Cable laying operations to get Australia connected are

ongoing, while Indonesia and Taiwan are also expected to

be patched into the grid within the next 12 months.

When completed the Sea-Me-We3 will comprise a

40,000-kms global fiber optic link utilizing the latest

in technical innovation.

Managing Director of Siemens (Cambodia), Wolfgang

Kitz, described as a "big setback" Cambodia's

decision to postpone joining in the project.

Kitz said besides Sea-Me-We3, other investment

projects for Cambodia were being held up because of the

current deadlock in the formation of a new government.

However, Kitz said, despite missing out on Sea-Me-We3,

Cambodia would benefit from another fiber optic project

linking Thailand with Vietnam.

This project, worth some 30 million Deutsche marks and

funded by the German government, involves the laying of

fibre optic cable down the Mekong River.

"They've already done a couple of hundred

kilometers from the Thai border. It should be finished

before the end of 1999," he said.

Unlike major power generating projects, big

telecommunications projects were difficult to finance

without access to international funding, Kitz said.

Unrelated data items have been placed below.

beta-Alanine metabolism in Synechocystis sp. PCC 6803
Subsystem of Path2Models BMID000000142211, a genome-scale metabolic model of Synechocystis sp. PCC 6803. It holds 2 reactions and 5 genes.
The model assigns no subsystems; reactions are grouped by the KEGG pathway of their KEGG reaction. Arrows are two-way because the pipeline did not curate directions.

- H(+) + diphosphate(3-) + AMP + (R)-pantothenate ⇌ beta-alanine zwitterion + ATP + (R)-pantoate in the intracellular. (R)-Pantoate:beta-alanine ligase (AMP-forming) (EC 6.3.2.1), encoded by SYNGTS_1590 or MetaCyc_GJOT_1610_MONOMER. KEGG R02473.
- H(+) + L-aspartate(1-) ⇌ CO(2) + beta-alanine zwitterion in the intracellular. L-aspartate 1-carboxy-lyase (beta-alanine-forming) (EC 4.1.1.11, 4.1.1.15), encoded by SYNGTS_0488 or SYNGTS_2506 or MetaCyc_GJOT_2550_MONOMER. KEGG R00489.

Genes: SYNGTS_1590, MetaCyc_GJOT_1610_MONOMER, SYNGTS_0488, SYNGTS_2506, MetaCyc_GJOT_2550_MONOMER
## Proline biosynthesis, glutamate => proline (module M00015, complete in this genome)
1) L-Glutamate <=> L-Glutamyl 5-phosphate. ATP + L-Glutamate <=> ADP + L-Glutamyl 5-phosphate (R00239, EC 2.7.2.11). Catalysed by glutamate 5-kinase: XFLM_06855.
2) L-Glutamyl 5-phosphate <=> L-Glutamate 5-semialdehyde. L-Glutamate 5-semialdehyde + Orthophosphate + NADP+ <=> L-Glutamyl 5-phosphate + NADPH + H+ (R03313, EC 1.2.1.41). Catalysed by glutamate-5-semialdehyde dehydrogenase: proA (XFLM_06860).
3) L-Glutamate 5-semialdehyde <=> (S)-1-Pyrroline-5-carboxylate. L-Glutamate 5-semialdehyde <=> (S)-1-Pyrroline-5-carboxylate + H2O (R03314). Non-enzymatic.
4) (S)-1-Pyrroline-5-carboxylate <=> L-Proline. L-Proline + NADP+ <=> (S)-1-Pyrroline-5-carboxylate + NADPH + H+ (R01251, EC 1.5.1.2). Catalysed by pyrroline-5-carboxylate reductase: XFLM_04835.

## UDP-Glc biosynthesis, Glc => UDP-Glc (module M00549, complete in this genome)
1) alpha-D-Glucose <=> alpha-D-Glucose 6-phosphate. Reaction R01786 (glk, XFLM_08985), as in step 1 of module M00001.
2) alpha-D-Glucose 6-phosphate <=> D-Glucose 1-phosphate. D-Glucose 1-phosphate <=> alpha-D-Glucose 6-phosphate (R00959, EC 5.4.2.2). Catalysed by phosphomannomutase / phosphoglucomutase: XFLM_05885, XFLM_06365.
3) D-Glucose 1-phosphate <=> UDP-glucose. UTP + D-Glucose 1-phosphate <=> Diphosphate + UDP-glucose (R00289, EC 2.7.7.9). Catalysed by UTP--glucose-1-phosphate uridylyltransferase: XFLM_01440.

## Phosphatidylethanolamine (PE) biosynthesis, PA => PS => PE (module M00093, complete in this genome)
1) Phosphatidate <=> CDP-diacylglycerol. CTP + Phosphatidate <=> Diphosphate + CDP-diacylglycerol (R01799, EC 2.7.7.41). Catalysed by phosphatidate cytidylyltransferase: XFLM_07040.
2) CDP-diacylglycerol <=> Phosphatidylserine. CDP-diacylglycerol + L-Serine <=> CMP + Phosphatidylserine (R01800, EC 2.7.8.8). Catalysed by CDP-diacylglycerol---serine O-phosphatidyltransferase: XFLM_02455.
3) Phosphatidylserine <=> Phosphatidylethanolamine. Phosphatidylserine <=> Phosphatidylethanolamine + CO2 (R02055, EC 4.1.1.65). Catalysed by phosphatidylserine decarboxylase: psd (XFLM_08545).

## GDP-Man biosynthesis, Fru-6P => GDP-Man (module M01000, complete in this genome)
1) D-Fructose 6-phosphate <=> D-Mannose 6-phosphate. D-Mannose 6-phosphate <=> D-Fructose 6-phosphate (R00772, EC 5.3.1.8). Catalysed by mannose-1-phosphate guanylyltransferase / mannose-6-phosphate isomerase: XFLM_06360.
2) D-Mannose 6-phosphate <=> D-Mannose 1-phosphate (R01818, EC 5.4.2.8). Catalysed by phosphomannomutase / phosphoglucomutase: XFLM_05885, XFLM_06365.
3) D-Mannose 1-phosphate <=> GDP-mannose. GTP + D-Mannose 1-phosphate <=> Diphosphate + GDP-mannose (R00885, EC 2.7.7.13). Catalysed by mannose-1-phosphate guanylyltransferase / mannose-6-phosphate isomerase: XFLM_06360.

## GDP-6-deoxy-Tal biosynthesis, GDP-Man => GDP-6-deoxy-Tal (module M01019, complete in this genome)
1) GDP-mannose <=> GDP-4-dehydro-6-deoxy-D-mannose. GDP-mannose <=> GDP-4-dehydro-6-deoxy-D-mannose + H2O (R00888, EC 4.2.1.47). Catalysed by GDPmannose 4,6-dehydratase: XFLM_01940.
2) GDP-4-dehydro-6-deoxy-D-mannose <=> GDP-6-deoxy-D-talose. GDP-6-deoxy-D-talose + NAD+ <=> GDP-4-dehydro-6-deoxy-D-mannose + NADH + H+ (R03396, EC 1.1.1.135). Catalysed by GDP-6-deoxy-D-talose 4-dehydrogenase: XFLM_01935. Alternatively: GDP-6-deoxy-D-talose + NADP+ <=> GDP-4-dehydro-6-deoxy-D-mannose + NADPH + H+ (R03398, EC 1.1.1.135). Catalysed by GDP-6-deoxy-D-talose 4-dehydrogenase: XFLM_01935.

## Glutathione biosynthesis, glutamate => glutathione (module M00118, complete in this genome)
1) L-Glutamate <=> gamma-L-Glutamyl-L-cysteine. ATP + L-Glutamate + L-Cysteine <=> ADP + Orthophosphate + gamma-L-Glutamyl-L-cysteine (R00894, EC 6.3.2.2). Catalysed by glutamate---cysteine ligase: XFLM_08840.
2) gamma-L-Glutamyl-L-cysteine <=> Glutathione. ATP + gamma-L-Glutamyl-L-cysteine + Glycine <=> ADP + Orthophosphate + Glutathione (R00497, EC 6.3.2.3). Catalysed by glutathione synthase: XFLM_09905.

## Lipoic acid biosynthesis, plants and bacteria, octanoyl-ACP => dihydrolipoyl-E2/H (module M00881, complete in this genome)
1) Octanoyl-[acp] <=> [Lipoyl-carrier protein E2]-N6-octanoyl-L-lysine. Reaction R12427. No gene of this genome is placed on this step.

The Asian leg of Sea-Me-We3 - called Segment 2 - will

cover 7,100 kms of main trunk underwater cable with

branch links to Singapore, Malaysia, Vietnam,

Philippines, Brunei, Hong Kong, Macau and mainland China.

It is the branch link to Cambodia that Phnom Penh has

decided to forgo. Tele-Danmark was contracted by French

communications giant Alcatel to lay more than 1,700 kms

of the project which will use $75 million worth of cable

manufactured at Alcatel Submarine Network's Port Botany

plant in Australia.

"[Sea-Me-We3] will provide a big increase in

communications possibilities between these countries

while linking them to mainline truck traffic to

Europe," said Thorsten Gregersen, project manager

for Tele-Danmark International.

Socialist Vietnam is one good example. Barely a decade

ago all outgoing overseas calls were routed through a

creaky exchange connection in Moscow. Now, state-owned

Vietnam Post and Telecommunications Corporation (VNPT)

has underwritten a $30m loan for building its leg of the

fiber optic project as part of its massive upgrade into

telecommunications.

The Segment 2 extension follows an enthusiastic

response by major telecommunications providers buoyed by

the success of the project's first phase, which saw a

main fiber optic trunk originating in Germany and passing

through the Mediterranean into the Red Sea, Indian Ocean,

Malacca Straits and South China Sea off Singapore.

Segment 2 has been seemingly unaffected by Asia's

currency turmoil. Gregersen said the region is pressing

for more digital traffic and data circuits, while a big

growth in Internet use has also added pressure for a

better system.

Tel-Danmark expect Segment 2, which will unofficially

cost investor countries $250 million, to be completed by

late December and running by early 1999.

In a telephone interview from Copenhagen, Tele-Danmark

senior sales manager Ove Smidt said: "Most people

believe satellites are connecting the world. They are

not. The quality of fiber optics is much superior, and

you have so much more capacity in one system."